For example, certain references to particles going forward and backward in time can probably be removed. A more sophisticated understanding of the mathematical structures used in physics (Hermitian matrices, etc.) does not require this sort of thinking, and using this thinking is a dangerous way to lead people into other fundamental misunderstandings.

Also note that this argument does not invalidate the HUP. The HUP is the fundamental principle behind all of quantum mechanics. Nearly all of quantum mechanics can be reduced to results of the HUP. This argument does attempt to correct a popular misunderstanding about the HUP.

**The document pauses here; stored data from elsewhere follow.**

GCH1 (GTP cyclohydrolase 1)
Signalling relations curated in SPIKE. Organism: Homo sapiens.

- Interacts with: KPNA6 (IP) [PMID 16713569]; GCHFR (Y2H) [PMID 16696853, 17145710]; GCH1 (Y2H) [PMID 16696853]; GCH1 (Y2H) [PMID 16696853]; SP3 (Y2H) [PMID 16696853, 17145710]; CNRIP1 (Y2H) [PMID 16696853, 17145710]; RAB26 (Y2H) [PMID 17145710]; RLF (Y2H) [PMID 17145710]; HSPA8 (Y2H) [PMID 16696853, 17145710]; KPNA5 (IP) [PMID 16713569]; AHSA1 (Y2H) [PMID 16696853, 17145710]
Ligand: Cd6
Organism: Mus musculus
Protein name: T-cell differentiation antigen CD6

Receptors in cell-cell communication lists:
1. Alcam (CD166 antigen): listed by Baccin 2020, CellChatDB v2, CellTalkDB, ConnectomeDB2025, NicheNet v1; CD6 signalling; cell-cell contact; inferred from the human pair; predicted; membrane ligand; curators' verdict: correct; PMID 23602662, 9209500, 26146185, 24496453
2. Cd44 (CD44 antigen): listed by ConnectomeDB2025; inferred from the human pair; PMID 37820034
FD-891 biosynthetic gene cluster from Streptomyces graminofaciens (MIBiG BGC0000058)

Organism: Streptomyces graminofaciens (NCBI taxon 68212)
Biosynthetic class: PKS
Locus: AB469193.1
Annotation: completeness unknown, quality questionable.

Compounds
- FD-891: C33H54O8, 578.3819 Da; SMILES [H][C@]12O[C@@H]1[C@H](O)[C@H](C)\C=C(/C)\C=C(C)\C(=O)O[C@@]([H])(C\C=C\C=C\C[C@H]2O)[C@@H](C)CCC(O)C(C)C(O)C(C)C(C)OC; bioactivity: antifungal, cytotoxic; database ids npatlas:NPA07258, pubchem:6444177

Genes, in cluster order
- gfsA (BAJ16467.1): polyketide synthase. predicted role: biosynthetic; domain order PKS_KS(Hybrid-KS) - PKS_AT - ACP - PKS_KS(Modular-KS) - PKS_AT - PKS_KR - ACP - PKS_KS(Modular-KS) - PKS_AT - PKS_KR - PKS_PP - PKS_KS(Modular-KS) - PKS_AT - PKS_KR - PKS_PP - PKS_KS(Modular-KS) - PKS_AT - PKS_DH - PKS_KR - PKS_PP - PKS_Docking_Cterm
- gfsB (BAJ16468.1): polyketide synthase. predicted role: biosynthetic; domain order PKS_Docking_Nterm - PKS_KS(Modular-KS) - PKS_AT - PKS_DH - PKS_ER - PKS_KR - ACP - PKS_KS(Modular-KS) - PKS_AT - PKS_KR - ACP - PKS_KS(Modular-KS) - PKS_AT - PKS_DH - PKS_KR - ACP - PKS_Docking_Cterm
- gfsC (BAJ16469.1): polyketide synthase. predicted role: biosynthetic; domain order PKS_Docking_Nterm - PKS_KS(Modular-KS) - PKS_AT - PKS_DH - PKS_ER - PKS_KR - PKS_PP - PKS_Docking_Cterm
- gfsD (BAJ16470.1): polyketide synthase. predicted role: biosynthetic; domain order PKS_Docking_Nterm - PKS_KS(Modular-KS) - PKS_AT - PKS_DH - PKS_KR - ACP - PKS_KS(Modular-KS) - PKS_AT - PKS_DH - PKS_KR - ACP - PKS_Docking_Cterm
- gfsE (BAJ16471.1): polyketide synthase. predicted role: biosynthetic; domain order PKS_Docking_Nterm - PKS_KS(Modular-KS) - PKS_AT - PKS_DH - PKS_KR - PKS_PP - PKS_KS(Modular-KS) - PKS_AT - PKS_DH - PKS_KR - PKS_PP - Thioesterase
- gfsF (BAJ16472.1): cytochrome P450. predicted role: biosynthetic, additional; domains p450
- gfsG (BAJ16473.1): methyltransferase. predicted role: biosynthetic, additional; domain order oMT
- gfsR (BAJ16474.1): regulatory protein. predicted role: regulatory

References: PMID 20589823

During a particular lecture in a Philosophy 101 class I was taking as a General Education Curriculum (GEC) class my senior year, the professor, who I hold in the highest esteem, made a comment about the uncertainty principle (also see here) which I felt construed a quantum model which has been deprecated. Earlier in the quarter, during a recitation, the recitation instructor also made a comment which seemed to be directly related to this older model.

I also notice that for simplicity sake this older model is still taught in introductory physics classes instead of asking students to make a mental leap into the new paradigm which provides a much better explanation for quantum phenomena.

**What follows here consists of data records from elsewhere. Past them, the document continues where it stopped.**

Aerobic respiration and respiratory electron transport

Organism: Homo sapiens
Source: Reactome R-HSA-1428517; GO: metabolic process (GO:0008152)

Pyruvate metabolism and the citric acid (TCA) cycle together link the processes of energy metabolism in a human cell with one another and with key biosynthetic reactions. Pyruvate, derived from the reversible oxidation of lactate or transamination of alanine, can be converted to acetyl CoA. Other sources of acetyl CoA include breakdown of free fatty acids and ketone bodies in the fasting state. Acetyl CoA can enter the citric acid cycle, a major source of reducing equivalents. These reducing equivalents are re-oxidized back to NAD+ in the electron transport chain (ETC), coupling this process with the export of protons across the inner mitochondrial membrane. The chemiosmotic gradient created is used to drive ATP synthesis.
In addition to its role in energy generation, the citric acid cycle is a source of carbon skeletons for amino acid metabolism and other biosynthetic processes. One such process included here is the interconversion of 2-hydroxyglutarate, probably derived from porphyrin and amino acid metabolism, and 2-oxoglutarate (alpha-ketoglutarate), a citric acid cycle intermediate.

Part of: Metabolism
Contains the pathways:
- Mitochondrial Uncoupling
- Formation of ATP by chemiosmotic coupling
- Interconversion of 2-oxoglutarate and 2-hydroxyglutarate
- Pyruvate metabolism
- Respiratory electron transport
- Citric acid cycle (TCA cycle)

Members (sub-pathways included) (265): ACAD9, ACAT1, ACO2, ADHFE1, ARMC8, ATP5F1A, ATP5F1B, ATP5F1C, ATP5F1D, ATP5F1E, ATP5MC1, ATP5MC2, ATP5MC3, ATP5ME, ATP5MF, ATP5MG, ATP5MJ, ATP5MK, ATP5PB, ATP5PD, ATP5PF, ATP5PO, ATP6, ATP8, BCS1L, CMC1, COA1, COA3, COA5, COQ10A, COQ10B, COX1, COX11, COX14, COX15, COX16, COX17, COX18, COX19, COX2, COX20, COX3, COX4I1, COX4I2, COX5A, COX5B, COX6A1, COX6A2, COX6B1, COX6B2, COX6C, COX7A1, COX7A2, COX7A2L, COX7B, COX7C, COX8A, COX8C, COXFA4, CS, CSKMT, CYC1, CYCS, CYTB, D2HGDH, DLAT, DLD, DLST, DMAC1, DMAC2, DMAC2L, ECSIT, ETFA, ETFB, ETFDH, FAHD1, FH, FOXRED1, FXN, GID4, GID8, GLO1, GOT1, GOT2, GPT, GSTZ1, HAGH, HCCS, HIGD1A, HIGD1C, HIGD2A, HSCB, HSPA9, IDH2, IDH3A, IDH3B, IDH3G, ISCA1, ISCA2, ISCU, KGD4, L2HGDH, LDHA, LDHAL6A, LDHAL6B, LDHB, LDHC, LETM1, LYRM2, LYRM4, LYRM7, MAEA, MDH1, MDH2, ME1, ME2, ME3, MKLN1, MPC1, MPC1L, MPC2, MT-CO1, MT-CO2, MT-CYB, MT-ND4, ND1, ND2, ND3, ND4, ND5, ND6, NDUFA1, NDUFA10, NDUFA11, NDUFA12, NDUFA13, NDUFA2, NDUFA3, NDUFA5, NDUFA6, NDUFA7, NDUFA8, NDUFA9, NDUFAB1, NDUFAF1, NDUFAF2, NDUFAF3, NDUFAF4, NDUFAF5, NDUFAF6, NDUFAF7, NDUFAF8, NDUFB1, NDUFB10, NDUFB11, NDUFB2, NDUFB3, NDUFB4, NDUFB5, NDUFB6, NDUFB7, NDUFB8, NDUFB9, NDUFC1, NDUFC2, NDUFS1, NDUFS2, NDUFS3, NDUFS4, NDUFS5, NDUFS6, NDUFS7, NDUFS8, NDUFV1, NDUFV2, NDUFV3, NEK1, NFS1, NNT, NUBPL, OGDH, OXA1L, PC, PDHA1, PDHA2, PDHB, PDHX, PDK1, PDK2, PDK3, PDK4, PDP1, PDP2, PDPR, PET100, PET117, PGAM5, PKLR, PKM, PM20D1, PNKD, PYURF, RAB5IF, RANBP9, RMND5A, RMND5B, RPS27A, SCO1, SCO2, SDHA, SDHAF1, SDHAF2, SDHAF3, SDHAF4, SDHB, SDHC, SDHD, SFXN4, SIRT3, SIRT4, SLC25A11, SLC25A12, SLC25A13, SLC25A14, SLC25A18, SLC25A22, SLC25A27, SLC25A4, SMIM20, SUCLA2, SUCLG1, SUCLG2, SURF1, TACO1, TIMM21, TIMMDC1, TMEM126A, TMEM126B, TMEM177, TMEM186, TMEM223, TRAP1, TTC19, UBA52, UBB, UBC, UCP1, UCP2, UCP3, UQCC1, UQCC2, UQCC3, UQCC5, UQCC6, UQCR10, UQCR11, UQCRB, UQCRC1, UQCRC2, UQCRFS1, UQCRH, UQCRHL, UQCRQ, VDAC1, WDR26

This e-mail to my philosophy professor turned into a document well-strucutred enough for me to feel it was publishable here. I invite you to read it to help you too fold the more modern model into your own quantum understanding.

You may also find this e-mail interesting as it not only comments on the uncertainty principle, but it comments on the nature of time itself and how we observe particles which naturally travel back in time.

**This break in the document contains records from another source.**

MNXR142760: Di-myo-inositol 1,1' phosphate demand

Reaction: Di-myo-inositol 1,1' phosphate [side 1] = Di-myo-inositol 1,1' phosphate [side 2]
Mass and charge balanced. Transport between compartments.
Compounds:
- Di-myo-inositol 1,1' phosphate (MNXM148216; biggM:dip_d_d)

The same reaction in each source database:
- BiGG DM_dip_d_d_c (Di-myo-inositol 1,1' phosphate demand): Di-myo-inositol 1,1' phosphate [model boundary] = Di-myo-inositol 1,1' phosphate [cytosol]
# Trimeric intracellular cation channel type A (gene TMEM38A, UniProt A4FV75, BMDBP02647)

Organism: Bos taurus
Type: enzyme
General function: Involved in cation channel activity
Specific function: Monovalent cation channel required for maintenance of rapid intracellular calcium release. May act as a potassium counter-ion channel that functions in synchronization with calcium release from intracellular stores.

## Associated metabolites
Potassium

While I present these arguments here, they are not my own; I am simply trying to put in a short document some concepts that giants before me have expressed in much larger works.
 
 

From: Ted Pavlic
To: Neil Tennant
Subject: PHIL 101: Comment on Uncertainty
Date: Saturday, November 02, 2002 9:53 PM

Professor Tennant,

    In the last Philosophy 101 lecture, you talked a great deal about
uncertainty and accepting it rather than finding a Cartesian band-aid to
soften or dismiss it. You talked about this being the most modern view and
used examples in science to justify why modern philosophers and scientists
have been convinced by their observations that even our most trusted truths
may be very questionable. During this justification, you mentioned the
uncertainty principle in quantum mechanics. My comment from hence forward is
on the use of this principle.

    I intend to show that this is a deprecated principle which is only used
at an introductory level to try to explain quantum interactions; the more
modern view of quantum mechanics is based on a much more probabilistic
paradigm which, when accepted entirely, dismisses any need for an
uncertainty principle. I will also briefly discuss this impact on other
quantum generalizations which oversimplify the model yet are frequently used
[perhaps dangerously] in philosophical conversations. In particular, because
of a discussion on the spontaneous generation and destruction of matter
within any two points of space brought up in my Philosophy 101 rectiation
some time ago, I intend to speak very briefly on the relationship of time
and the probabilistic paradigm. In particular, I wish to point out some
errors which are made when considering the time horizon which we naturally
observe (which perhaps supports the idea of the world we [perhaps falsly]
believe to exist being goverend only by our observations).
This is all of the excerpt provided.